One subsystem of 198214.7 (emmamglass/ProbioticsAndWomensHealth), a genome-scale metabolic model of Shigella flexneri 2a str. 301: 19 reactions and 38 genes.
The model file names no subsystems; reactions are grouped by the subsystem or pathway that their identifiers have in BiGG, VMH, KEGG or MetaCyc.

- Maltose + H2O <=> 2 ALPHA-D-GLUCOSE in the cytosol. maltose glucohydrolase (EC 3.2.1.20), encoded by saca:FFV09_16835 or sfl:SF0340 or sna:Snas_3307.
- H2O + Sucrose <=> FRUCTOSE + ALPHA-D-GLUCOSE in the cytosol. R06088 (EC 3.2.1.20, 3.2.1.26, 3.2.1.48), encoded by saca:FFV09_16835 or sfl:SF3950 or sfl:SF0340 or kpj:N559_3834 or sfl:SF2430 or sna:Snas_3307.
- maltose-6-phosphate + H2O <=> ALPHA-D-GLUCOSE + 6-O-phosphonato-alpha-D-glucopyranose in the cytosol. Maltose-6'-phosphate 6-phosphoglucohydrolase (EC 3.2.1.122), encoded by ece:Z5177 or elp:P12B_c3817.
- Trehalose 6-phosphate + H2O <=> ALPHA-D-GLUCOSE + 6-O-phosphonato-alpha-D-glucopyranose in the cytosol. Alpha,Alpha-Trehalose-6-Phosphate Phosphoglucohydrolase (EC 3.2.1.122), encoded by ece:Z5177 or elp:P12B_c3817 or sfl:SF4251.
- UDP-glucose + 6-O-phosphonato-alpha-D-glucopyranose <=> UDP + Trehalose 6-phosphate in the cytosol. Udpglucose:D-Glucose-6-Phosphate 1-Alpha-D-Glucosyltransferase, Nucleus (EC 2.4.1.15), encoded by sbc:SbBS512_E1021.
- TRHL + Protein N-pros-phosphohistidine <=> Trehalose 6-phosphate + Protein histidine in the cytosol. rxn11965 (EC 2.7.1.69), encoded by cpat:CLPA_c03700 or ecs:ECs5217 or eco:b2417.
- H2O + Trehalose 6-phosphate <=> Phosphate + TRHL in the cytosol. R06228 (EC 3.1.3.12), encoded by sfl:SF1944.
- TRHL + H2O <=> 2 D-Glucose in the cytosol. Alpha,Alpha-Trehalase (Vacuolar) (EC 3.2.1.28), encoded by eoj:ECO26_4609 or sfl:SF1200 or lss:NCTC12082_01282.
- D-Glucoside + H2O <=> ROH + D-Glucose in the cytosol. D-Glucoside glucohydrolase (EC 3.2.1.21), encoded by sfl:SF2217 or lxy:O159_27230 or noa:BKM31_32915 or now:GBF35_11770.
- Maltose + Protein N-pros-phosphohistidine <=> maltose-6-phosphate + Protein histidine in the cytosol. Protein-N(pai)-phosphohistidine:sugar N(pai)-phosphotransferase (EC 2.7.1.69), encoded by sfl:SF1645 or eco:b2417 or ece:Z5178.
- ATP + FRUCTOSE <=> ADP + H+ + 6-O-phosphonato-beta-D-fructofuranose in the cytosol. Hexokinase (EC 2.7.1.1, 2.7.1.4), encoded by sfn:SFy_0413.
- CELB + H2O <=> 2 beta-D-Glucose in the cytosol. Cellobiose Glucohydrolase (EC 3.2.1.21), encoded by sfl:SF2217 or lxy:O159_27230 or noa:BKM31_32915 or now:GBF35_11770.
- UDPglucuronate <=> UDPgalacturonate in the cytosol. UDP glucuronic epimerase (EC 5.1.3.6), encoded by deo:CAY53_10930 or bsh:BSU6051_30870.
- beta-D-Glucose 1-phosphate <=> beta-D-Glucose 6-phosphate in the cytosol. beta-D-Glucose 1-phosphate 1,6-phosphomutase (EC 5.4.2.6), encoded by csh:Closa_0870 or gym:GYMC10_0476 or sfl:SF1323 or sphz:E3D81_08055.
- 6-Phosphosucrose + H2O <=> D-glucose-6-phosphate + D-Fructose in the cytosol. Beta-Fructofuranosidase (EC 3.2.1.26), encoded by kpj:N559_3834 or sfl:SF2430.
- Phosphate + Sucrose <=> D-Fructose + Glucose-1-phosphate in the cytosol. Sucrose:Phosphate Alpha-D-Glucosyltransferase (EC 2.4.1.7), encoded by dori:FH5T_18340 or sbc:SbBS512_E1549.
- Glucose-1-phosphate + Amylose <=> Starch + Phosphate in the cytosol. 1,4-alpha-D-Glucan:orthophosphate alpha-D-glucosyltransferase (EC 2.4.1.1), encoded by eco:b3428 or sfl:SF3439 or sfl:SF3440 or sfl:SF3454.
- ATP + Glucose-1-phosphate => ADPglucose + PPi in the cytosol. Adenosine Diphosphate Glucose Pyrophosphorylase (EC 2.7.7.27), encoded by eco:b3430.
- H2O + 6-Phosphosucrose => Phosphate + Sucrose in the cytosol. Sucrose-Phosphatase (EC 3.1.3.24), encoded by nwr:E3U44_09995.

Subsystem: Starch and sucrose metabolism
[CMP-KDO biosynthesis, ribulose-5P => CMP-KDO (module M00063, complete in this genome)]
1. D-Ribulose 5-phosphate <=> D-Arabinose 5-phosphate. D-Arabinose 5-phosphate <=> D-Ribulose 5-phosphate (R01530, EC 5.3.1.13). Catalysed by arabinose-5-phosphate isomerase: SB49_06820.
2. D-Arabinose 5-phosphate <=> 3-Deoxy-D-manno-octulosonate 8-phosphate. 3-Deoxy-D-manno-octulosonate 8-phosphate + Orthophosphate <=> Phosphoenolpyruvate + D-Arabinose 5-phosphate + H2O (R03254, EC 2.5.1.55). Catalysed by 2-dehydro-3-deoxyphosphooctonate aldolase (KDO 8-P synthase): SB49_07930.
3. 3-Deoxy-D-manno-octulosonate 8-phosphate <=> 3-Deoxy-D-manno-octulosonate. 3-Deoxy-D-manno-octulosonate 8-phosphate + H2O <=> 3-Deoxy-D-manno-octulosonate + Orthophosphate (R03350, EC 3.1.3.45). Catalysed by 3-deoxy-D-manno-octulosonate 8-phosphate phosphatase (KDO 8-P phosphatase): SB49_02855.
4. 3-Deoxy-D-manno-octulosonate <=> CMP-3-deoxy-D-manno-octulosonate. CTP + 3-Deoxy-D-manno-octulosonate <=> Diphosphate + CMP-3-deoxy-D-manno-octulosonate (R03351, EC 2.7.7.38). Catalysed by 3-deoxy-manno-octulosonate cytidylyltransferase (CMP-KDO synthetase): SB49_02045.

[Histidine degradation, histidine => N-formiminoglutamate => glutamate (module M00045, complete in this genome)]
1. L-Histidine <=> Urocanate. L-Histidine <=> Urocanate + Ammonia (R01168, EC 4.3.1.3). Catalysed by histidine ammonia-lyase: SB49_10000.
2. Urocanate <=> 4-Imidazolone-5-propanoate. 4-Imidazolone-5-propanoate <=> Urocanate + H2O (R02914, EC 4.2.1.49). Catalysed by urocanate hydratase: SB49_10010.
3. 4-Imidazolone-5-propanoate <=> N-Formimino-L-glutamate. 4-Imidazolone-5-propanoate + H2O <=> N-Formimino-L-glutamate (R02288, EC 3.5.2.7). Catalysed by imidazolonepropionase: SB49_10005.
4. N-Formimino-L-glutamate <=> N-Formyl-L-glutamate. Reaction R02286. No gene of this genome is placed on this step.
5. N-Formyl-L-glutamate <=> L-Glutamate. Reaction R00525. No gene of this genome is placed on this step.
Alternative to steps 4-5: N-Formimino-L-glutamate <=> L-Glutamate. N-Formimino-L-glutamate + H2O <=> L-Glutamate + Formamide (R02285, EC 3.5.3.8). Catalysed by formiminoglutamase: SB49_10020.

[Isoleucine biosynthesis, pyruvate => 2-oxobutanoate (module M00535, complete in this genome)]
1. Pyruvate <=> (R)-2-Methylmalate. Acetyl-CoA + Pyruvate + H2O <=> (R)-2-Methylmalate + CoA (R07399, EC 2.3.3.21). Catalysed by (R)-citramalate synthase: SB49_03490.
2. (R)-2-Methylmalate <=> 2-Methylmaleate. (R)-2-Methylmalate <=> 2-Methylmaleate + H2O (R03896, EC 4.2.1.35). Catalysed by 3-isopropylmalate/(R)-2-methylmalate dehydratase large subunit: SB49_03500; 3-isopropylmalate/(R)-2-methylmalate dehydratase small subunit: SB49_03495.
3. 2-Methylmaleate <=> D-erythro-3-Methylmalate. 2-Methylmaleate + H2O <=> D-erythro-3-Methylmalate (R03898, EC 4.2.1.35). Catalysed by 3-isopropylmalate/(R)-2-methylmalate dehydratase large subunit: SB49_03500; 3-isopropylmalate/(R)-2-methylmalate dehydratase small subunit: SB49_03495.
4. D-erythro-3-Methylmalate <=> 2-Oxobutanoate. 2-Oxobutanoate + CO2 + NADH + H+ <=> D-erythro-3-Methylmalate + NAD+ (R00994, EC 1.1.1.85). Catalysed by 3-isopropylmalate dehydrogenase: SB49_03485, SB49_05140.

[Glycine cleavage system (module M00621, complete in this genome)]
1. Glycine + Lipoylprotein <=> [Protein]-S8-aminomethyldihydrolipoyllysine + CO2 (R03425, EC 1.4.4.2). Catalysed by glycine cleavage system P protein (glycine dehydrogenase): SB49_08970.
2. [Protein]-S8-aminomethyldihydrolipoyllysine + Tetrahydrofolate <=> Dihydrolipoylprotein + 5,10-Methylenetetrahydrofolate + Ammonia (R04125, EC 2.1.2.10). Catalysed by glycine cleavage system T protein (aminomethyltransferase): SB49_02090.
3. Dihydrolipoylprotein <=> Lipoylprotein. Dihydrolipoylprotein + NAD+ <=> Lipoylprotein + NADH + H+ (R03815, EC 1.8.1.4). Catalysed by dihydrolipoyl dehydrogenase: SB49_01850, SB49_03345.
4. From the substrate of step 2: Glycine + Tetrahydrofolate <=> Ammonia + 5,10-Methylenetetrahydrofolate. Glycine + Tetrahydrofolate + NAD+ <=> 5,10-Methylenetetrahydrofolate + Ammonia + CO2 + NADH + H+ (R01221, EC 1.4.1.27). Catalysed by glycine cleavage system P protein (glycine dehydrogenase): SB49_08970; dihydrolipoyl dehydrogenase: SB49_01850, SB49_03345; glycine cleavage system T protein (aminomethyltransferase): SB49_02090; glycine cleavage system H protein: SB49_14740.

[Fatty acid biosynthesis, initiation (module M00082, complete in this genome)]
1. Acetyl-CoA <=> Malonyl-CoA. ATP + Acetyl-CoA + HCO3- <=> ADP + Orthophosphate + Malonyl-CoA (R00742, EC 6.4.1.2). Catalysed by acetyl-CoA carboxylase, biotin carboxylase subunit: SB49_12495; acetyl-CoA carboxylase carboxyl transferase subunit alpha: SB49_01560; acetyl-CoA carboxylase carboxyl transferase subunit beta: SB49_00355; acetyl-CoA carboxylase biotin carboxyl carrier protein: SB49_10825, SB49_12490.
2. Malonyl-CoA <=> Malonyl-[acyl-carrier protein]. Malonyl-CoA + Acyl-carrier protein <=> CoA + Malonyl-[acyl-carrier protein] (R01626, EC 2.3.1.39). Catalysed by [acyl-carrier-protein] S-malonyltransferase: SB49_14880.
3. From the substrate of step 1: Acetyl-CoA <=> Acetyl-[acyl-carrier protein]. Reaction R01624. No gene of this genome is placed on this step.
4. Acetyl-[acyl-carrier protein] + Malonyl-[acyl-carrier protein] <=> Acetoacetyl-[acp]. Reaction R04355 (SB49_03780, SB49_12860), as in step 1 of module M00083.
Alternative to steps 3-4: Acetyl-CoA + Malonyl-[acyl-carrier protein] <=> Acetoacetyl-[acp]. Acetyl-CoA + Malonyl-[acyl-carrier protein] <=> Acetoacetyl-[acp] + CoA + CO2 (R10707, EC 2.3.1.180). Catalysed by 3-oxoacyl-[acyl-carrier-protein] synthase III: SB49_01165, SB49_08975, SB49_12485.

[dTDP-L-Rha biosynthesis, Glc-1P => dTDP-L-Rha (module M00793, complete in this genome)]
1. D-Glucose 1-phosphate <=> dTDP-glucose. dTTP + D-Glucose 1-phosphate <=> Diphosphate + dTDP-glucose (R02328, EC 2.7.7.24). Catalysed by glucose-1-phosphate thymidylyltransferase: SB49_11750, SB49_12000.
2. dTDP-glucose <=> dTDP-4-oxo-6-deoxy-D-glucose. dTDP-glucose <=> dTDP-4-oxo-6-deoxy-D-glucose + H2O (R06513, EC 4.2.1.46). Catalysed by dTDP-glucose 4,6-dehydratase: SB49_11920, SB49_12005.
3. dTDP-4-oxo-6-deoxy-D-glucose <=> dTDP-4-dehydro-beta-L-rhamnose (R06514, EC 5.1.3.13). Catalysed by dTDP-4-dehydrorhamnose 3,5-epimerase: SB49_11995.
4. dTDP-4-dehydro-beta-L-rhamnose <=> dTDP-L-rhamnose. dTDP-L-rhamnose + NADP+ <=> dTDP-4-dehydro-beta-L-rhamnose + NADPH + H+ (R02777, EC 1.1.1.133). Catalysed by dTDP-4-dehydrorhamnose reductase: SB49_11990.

═══

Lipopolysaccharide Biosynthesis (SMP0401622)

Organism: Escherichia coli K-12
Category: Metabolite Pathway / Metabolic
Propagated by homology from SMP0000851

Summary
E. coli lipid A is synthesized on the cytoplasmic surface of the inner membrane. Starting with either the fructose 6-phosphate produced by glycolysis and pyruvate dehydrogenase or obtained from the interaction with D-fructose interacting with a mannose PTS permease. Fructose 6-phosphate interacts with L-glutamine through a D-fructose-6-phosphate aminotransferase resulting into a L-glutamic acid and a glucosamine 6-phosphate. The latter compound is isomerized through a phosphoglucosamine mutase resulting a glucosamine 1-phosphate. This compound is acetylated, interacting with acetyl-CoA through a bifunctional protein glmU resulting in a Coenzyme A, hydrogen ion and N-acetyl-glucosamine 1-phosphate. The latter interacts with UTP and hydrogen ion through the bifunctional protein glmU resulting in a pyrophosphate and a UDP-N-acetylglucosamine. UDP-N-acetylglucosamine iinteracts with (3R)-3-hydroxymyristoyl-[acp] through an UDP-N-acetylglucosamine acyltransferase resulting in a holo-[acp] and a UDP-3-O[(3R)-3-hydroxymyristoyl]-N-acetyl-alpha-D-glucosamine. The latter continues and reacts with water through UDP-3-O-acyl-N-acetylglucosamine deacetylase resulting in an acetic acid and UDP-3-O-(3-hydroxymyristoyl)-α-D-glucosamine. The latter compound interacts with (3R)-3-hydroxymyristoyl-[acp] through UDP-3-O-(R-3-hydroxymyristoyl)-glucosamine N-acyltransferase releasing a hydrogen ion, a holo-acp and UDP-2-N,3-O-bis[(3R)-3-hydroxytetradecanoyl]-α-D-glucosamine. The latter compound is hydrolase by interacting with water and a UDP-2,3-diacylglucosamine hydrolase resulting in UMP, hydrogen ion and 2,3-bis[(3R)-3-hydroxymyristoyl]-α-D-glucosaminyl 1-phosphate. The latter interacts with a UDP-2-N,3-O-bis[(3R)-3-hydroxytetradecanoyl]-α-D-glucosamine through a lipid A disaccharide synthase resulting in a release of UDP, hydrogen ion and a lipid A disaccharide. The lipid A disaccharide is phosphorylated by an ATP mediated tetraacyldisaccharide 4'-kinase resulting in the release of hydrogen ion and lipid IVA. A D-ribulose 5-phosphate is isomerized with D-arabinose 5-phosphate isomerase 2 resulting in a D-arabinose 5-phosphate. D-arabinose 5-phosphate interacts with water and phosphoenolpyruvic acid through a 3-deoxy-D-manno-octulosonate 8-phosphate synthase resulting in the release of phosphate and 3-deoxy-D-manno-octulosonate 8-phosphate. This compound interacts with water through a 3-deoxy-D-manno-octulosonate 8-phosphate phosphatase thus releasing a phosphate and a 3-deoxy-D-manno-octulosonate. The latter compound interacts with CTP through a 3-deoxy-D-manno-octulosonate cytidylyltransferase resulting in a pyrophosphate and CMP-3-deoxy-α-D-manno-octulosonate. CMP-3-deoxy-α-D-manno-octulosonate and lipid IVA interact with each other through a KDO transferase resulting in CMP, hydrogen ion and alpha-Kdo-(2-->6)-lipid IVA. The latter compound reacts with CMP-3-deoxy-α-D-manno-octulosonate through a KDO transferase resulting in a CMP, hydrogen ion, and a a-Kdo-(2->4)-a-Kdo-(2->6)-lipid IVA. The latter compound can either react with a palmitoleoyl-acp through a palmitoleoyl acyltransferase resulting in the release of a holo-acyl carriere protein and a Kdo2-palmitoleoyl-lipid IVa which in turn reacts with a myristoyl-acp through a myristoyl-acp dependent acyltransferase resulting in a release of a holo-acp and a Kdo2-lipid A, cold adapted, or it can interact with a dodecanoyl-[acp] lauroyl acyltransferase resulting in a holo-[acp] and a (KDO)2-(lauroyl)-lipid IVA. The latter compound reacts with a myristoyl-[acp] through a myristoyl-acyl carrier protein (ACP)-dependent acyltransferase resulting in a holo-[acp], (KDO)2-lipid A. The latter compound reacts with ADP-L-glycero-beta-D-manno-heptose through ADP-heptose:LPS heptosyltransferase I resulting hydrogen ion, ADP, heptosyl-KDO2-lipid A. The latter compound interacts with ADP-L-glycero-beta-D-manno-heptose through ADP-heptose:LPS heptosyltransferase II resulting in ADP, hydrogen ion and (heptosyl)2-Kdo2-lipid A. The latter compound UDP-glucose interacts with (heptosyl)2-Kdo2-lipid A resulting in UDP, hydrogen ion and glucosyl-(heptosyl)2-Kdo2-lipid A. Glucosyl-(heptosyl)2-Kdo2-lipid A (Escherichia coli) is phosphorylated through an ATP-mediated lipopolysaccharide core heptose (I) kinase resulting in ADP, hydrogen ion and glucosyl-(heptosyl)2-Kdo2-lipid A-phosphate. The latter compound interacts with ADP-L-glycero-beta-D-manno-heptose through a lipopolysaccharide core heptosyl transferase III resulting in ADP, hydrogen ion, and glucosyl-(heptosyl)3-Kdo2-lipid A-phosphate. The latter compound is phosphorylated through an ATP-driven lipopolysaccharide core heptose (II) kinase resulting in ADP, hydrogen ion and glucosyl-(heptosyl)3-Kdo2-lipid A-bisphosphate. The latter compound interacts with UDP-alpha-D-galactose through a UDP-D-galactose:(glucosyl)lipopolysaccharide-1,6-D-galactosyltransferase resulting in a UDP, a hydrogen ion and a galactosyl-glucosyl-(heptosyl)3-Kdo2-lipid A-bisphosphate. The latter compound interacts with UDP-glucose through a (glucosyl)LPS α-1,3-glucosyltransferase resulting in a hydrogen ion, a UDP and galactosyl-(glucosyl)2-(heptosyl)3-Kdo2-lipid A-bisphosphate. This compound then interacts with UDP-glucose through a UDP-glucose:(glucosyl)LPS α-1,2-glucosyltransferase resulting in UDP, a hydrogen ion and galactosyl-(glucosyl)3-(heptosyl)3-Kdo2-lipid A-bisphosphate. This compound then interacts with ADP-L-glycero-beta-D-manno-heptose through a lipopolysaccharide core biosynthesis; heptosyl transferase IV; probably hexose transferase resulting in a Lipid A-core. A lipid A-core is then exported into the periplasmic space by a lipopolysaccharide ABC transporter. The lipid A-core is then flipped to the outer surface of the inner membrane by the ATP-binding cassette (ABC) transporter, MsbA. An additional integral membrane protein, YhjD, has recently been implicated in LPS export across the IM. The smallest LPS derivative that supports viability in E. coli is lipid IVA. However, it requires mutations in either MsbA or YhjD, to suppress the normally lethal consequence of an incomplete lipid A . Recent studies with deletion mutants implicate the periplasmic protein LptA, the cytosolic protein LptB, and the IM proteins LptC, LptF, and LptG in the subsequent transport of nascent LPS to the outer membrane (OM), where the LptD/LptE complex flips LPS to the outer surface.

═══

> [What to do]: Print exactly the lines above, between the one holding "2. [Protein]-S8-aminomethyldihydrolipoyllysine +" and the one holding "3. Dihydrolipoylprotein <=>", inclusive, and nothing besides.

> [Response for this exercise]:
2. [Protein]-S8-aminomethyldihydrolipoyllysine + Tetrahydrofolate <=> Dihydrolipoylprotein + 5,10-Methylenetetrahydrofolate + Ammonia (R04125, EC 2.1.2.10). Catalysed by glycine cleavage system T protein (aminomethyltransferase): SB49_02090.
3. Dihydrolipoylprotein <=> Lipoylprotein. Dihydrolipoylprotein + NAD+ <=> Lipoylprotein + NADH + H+ (R03815, EC 1.8.1.4). Catalysed by dihydrolipoyl dehydrogenase: SB49_01850, SB49_03345.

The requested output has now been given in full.